*PROBLEM REQUIREMENTS*. In the entries below, find the line with "Step 1: myo-Inositol" and the line with "Step 2: D-Glucuronate"; give again those lines and every line between them, exactly.

*** Opening EXCERPTED RECORDS ***

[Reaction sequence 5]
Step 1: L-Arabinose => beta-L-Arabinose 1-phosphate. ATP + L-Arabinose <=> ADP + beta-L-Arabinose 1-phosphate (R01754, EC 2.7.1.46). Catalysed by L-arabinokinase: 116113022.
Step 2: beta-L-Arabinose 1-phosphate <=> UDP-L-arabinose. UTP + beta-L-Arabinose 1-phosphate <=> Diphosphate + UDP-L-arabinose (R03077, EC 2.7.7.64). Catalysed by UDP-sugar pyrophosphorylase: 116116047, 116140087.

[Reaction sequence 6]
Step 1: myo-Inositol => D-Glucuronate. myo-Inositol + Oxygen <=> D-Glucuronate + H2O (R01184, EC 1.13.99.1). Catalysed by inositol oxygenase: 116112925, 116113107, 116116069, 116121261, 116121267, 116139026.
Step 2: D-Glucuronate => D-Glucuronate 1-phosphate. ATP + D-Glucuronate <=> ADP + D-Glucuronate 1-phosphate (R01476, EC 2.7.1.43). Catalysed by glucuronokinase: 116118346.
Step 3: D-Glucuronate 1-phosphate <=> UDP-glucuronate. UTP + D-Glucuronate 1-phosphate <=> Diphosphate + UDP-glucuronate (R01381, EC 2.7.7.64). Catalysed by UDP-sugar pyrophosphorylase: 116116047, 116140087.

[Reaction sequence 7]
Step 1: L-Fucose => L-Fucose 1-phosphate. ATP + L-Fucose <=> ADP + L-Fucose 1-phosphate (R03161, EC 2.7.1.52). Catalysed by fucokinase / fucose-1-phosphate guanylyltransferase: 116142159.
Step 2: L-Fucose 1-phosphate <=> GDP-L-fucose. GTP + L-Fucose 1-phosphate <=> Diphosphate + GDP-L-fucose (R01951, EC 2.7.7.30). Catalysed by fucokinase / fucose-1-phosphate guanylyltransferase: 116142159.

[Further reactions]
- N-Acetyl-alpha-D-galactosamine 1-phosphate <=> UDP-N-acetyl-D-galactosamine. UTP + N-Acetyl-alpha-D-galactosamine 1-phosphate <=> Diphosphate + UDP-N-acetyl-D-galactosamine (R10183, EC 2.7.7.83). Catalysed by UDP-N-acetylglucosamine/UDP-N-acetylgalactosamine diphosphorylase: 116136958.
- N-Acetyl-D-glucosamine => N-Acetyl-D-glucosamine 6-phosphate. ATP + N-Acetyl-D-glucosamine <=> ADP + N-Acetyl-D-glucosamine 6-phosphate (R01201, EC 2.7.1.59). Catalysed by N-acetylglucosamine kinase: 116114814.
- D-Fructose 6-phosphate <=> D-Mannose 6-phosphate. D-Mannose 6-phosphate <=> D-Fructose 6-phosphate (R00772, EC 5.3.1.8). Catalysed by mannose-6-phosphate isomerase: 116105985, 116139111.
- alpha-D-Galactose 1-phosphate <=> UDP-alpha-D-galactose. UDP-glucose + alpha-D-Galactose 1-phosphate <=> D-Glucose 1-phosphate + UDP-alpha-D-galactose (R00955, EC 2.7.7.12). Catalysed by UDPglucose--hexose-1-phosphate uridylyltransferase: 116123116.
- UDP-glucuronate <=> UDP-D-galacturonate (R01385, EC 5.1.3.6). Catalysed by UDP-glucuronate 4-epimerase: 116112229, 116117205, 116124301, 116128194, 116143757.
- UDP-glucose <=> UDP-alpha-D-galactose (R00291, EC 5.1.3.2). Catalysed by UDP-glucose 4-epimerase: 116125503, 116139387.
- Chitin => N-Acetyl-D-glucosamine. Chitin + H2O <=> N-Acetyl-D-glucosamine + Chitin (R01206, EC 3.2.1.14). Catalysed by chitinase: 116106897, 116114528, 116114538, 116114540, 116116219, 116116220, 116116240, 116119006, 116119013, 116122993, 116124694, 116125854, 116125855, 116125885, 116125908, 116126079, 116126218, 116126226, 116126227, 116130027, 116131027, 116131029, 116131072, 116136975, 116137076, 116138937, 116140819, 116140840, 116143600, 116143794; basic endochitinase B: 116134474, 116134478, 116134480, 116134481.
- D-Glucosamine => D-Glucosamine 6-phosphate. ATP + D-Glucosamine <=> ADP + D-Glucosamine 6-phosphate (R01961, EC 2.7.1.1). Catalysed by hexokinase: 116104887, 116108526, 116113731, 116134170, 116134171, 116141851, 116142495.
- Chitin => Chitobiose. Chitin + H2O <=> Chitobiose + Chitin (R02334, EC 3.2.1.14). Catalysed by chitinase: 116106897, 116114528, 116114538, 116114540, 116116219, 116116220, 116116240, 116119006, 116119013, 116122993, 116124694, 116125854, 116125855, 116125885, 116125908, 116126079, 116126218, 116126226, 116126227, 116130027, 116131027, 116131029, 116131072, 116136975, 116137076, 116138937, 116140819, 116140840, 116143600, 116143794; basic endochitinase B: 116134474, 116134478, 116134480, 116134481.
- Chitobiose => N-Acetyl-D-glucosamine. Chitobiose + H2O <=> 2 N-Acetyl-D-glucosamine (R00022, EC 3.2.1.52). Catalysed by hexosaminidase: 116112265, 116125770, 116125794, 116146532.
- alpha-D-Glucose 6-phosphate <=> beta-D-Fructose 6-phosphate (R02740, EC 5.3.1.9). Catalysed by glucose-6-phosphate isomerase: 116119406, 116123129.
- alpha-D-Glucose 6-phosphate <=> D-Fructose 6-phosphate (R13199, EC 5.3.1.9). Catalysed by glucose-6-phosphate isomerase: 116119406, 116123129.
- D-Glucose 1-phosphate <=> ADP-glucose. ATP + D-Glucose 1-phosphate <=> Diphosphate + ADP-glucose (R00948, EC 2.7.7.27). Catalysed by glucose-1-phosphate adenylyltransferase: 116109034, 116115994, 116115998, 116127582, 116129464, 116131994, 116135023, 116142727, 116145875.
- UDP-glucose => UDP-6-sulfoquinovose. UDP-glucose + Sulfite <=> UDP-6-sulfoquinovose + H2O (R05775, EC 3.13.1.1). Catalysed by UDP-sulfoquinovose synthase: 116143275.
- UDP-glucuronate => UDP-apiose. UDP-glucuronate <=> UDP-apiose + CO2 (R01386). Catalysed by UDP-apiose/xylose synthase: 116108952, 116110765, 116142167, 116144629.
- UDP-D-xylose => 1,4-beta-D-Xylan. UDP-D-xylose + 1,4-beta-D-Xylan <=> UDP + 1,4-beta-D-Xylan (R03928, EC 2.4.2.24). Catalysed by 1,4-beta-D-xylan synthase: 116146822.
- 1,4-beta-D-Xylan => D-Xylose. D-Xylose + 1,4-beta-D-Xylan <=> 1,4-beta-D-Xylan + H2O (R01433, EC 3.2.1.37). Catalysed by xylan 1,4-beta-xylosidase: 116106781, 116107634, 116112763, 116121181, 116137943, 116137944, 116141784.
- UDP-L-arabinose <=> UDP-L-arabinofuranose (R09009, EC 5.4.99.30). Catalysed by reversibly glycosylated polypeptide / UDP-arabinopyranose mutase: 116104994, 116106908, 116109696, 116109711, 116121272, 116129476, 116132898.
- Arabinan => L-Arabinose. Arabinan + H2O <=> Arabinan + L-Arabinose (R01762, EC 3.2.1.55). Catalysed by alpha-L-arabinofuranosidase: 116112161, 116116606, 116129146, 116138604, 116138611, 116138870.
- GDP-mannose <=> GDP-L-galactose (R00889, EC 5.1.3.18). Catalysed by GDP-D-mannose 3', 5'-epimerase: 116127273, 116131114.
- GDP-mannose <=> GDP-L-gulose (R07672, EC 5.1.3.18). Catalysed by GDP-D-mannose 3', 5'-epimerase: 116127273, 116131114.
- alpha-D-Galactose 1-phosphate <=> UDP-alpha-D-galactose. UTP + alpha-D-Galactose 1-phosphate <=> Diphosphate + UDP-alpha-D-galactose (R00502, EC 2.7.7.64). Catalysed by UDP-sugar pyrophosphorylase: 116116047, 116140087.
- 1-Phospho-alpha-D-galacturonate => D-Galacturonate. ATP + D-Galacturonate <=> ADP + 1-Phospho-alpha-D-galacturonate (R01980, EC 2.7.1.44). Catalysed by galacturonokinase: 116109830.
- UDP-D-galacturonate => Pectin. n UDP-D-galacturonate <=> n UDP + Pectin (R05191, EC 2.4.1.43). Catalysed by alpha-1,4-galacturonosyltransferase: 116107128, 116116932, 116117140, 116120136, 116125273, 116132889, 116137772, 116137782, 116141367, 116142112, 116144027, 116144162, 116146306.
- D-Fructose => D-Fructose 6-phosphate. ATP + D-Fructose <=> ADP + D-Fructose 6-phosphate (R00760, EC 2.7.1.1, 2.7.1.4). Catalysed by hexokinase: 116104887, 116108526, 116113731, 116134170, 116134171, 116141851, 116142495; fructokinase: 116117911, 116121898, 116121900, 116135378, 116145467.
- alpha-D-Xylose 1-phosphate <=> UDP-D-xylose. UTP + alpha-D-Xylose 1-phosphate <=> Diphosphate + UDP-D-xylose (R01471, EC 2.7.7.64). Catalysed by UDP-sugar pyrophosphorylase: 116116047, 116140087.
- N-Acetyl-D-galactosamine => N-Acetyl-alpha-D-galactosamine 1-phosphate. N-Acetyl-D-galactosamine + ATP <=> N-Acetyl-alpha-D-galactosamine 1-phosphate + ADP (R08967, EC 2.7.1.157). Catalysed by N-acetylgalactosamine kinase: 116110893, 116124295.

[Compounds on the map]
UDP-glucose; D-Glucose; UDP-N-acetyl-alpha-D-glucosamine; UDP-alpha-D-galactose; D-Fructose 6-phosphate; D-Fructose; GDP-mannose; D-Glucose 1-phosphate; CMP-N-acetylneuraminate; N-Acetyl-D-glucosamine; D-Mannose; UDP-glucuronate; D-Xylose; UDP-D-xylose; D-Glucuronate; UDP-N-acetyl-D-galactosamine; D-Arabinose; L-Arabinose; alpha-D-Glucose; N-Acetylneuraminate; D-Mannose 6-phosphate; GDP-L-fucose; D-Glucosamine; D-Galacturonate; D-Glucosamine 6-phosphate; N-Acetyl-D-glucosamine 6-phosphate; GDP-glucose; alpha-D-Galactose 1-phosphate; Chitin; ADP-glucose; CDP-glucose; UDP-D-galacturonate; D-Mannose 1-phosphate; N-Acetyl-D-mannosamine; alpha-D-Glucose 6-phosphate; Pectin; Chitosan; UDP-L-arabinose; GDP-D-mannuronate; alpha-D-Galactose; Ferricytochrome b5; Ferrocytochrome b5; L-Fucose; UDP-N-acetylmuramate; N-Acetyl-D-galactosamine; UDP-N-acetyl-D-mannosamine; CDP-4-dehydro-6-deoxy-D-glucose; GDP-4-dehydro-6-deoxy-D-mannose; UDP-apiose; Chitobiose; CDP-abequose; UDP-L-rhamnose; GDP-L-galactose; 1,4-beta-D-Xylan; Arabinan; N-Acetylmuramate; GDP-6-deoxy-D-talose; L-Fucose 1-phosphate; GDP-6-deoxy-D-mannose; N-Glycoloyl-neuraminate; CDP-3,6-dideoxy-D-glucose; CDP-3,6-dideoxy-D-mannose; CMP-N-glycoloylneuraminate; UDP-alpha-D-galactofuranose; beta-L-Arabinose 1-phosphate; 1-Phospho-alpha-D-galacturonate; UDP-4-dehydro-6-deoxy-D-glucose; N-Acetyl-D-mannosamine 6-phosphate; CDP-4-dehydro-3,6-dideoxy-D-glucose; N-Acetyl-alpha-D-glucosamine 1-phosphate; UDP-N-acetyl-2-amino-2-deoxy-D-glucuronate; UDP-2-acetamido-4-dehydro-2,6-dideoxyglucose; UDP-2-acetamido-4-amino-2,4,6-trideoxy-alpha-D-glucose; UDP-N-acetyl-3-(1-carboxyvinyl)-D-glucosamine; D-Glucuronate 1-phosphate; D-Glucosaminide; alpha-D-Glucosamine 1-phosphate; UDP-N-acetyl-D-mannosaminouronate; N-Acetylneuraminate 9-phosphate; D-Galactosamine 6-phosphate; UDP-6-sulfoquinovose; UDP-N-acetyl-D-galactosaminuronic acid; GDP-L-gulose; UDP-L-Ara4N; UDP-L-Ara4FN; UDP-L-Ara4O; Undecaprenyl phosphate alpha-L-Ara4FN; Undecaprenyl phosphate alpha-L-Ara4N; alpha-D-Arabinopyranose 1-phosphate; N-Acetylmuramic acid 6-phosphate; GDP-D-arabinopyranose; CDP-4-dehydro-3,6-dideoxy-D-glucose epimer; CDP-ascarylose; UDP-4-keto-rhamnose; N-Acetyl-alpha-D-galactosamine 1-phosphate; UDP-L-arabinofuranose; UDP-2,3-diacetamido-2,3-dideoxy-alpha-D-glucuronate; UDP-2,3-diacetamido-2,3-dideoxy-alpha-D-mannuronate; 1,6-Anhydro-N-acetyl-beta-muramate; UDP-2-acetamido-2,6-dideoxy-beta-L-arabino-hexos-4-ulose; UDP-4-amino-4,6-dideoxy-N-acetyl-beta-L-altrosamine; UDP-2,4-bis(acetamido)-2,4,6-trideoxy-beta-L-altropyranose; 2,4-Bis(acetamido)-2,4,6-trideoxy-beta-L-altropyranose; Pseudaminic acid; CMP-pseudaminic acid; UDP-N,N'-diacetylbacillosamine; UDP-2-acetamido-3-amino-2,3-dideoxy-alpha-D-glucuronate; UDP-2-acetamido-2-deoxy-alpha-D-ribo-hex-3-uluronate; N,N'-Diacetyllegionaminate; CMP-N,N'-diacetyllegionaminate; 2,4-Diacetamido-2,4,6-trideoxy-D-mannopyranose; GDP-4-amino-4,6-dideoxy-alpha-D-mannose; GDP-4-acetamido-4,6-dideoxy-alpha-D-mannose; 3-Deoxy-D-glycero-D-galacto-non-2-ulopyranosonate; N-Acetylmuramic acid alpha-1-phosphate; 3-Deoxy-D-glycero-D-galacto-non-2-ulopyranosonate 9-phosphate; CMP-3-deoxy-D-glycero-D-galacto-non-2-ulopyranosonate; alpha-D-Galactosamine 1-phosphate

*** Closing EXCERPTED RECORDS ***

*FINAL ANSWER*.
Step 1: myo-Inositol => D-Glucuronate. myo-Inositol + Oxygen <=> D-Glucuronate + H2O (R01184, EC 1.13.99.1). Catalysed by inositol oxygenase: 116112925, 116113107, 116116069, 116121261, 116121267, 116139026.
Step 2: D-Glucuronate => D-Glucuronate 1-phosphate. ATP + D-Glucuronate <=> ADP + D-Glucuronate 1-phosphate (R01476, EC 2.7.1.43). Catalysed by glucuronokinase: 116118346.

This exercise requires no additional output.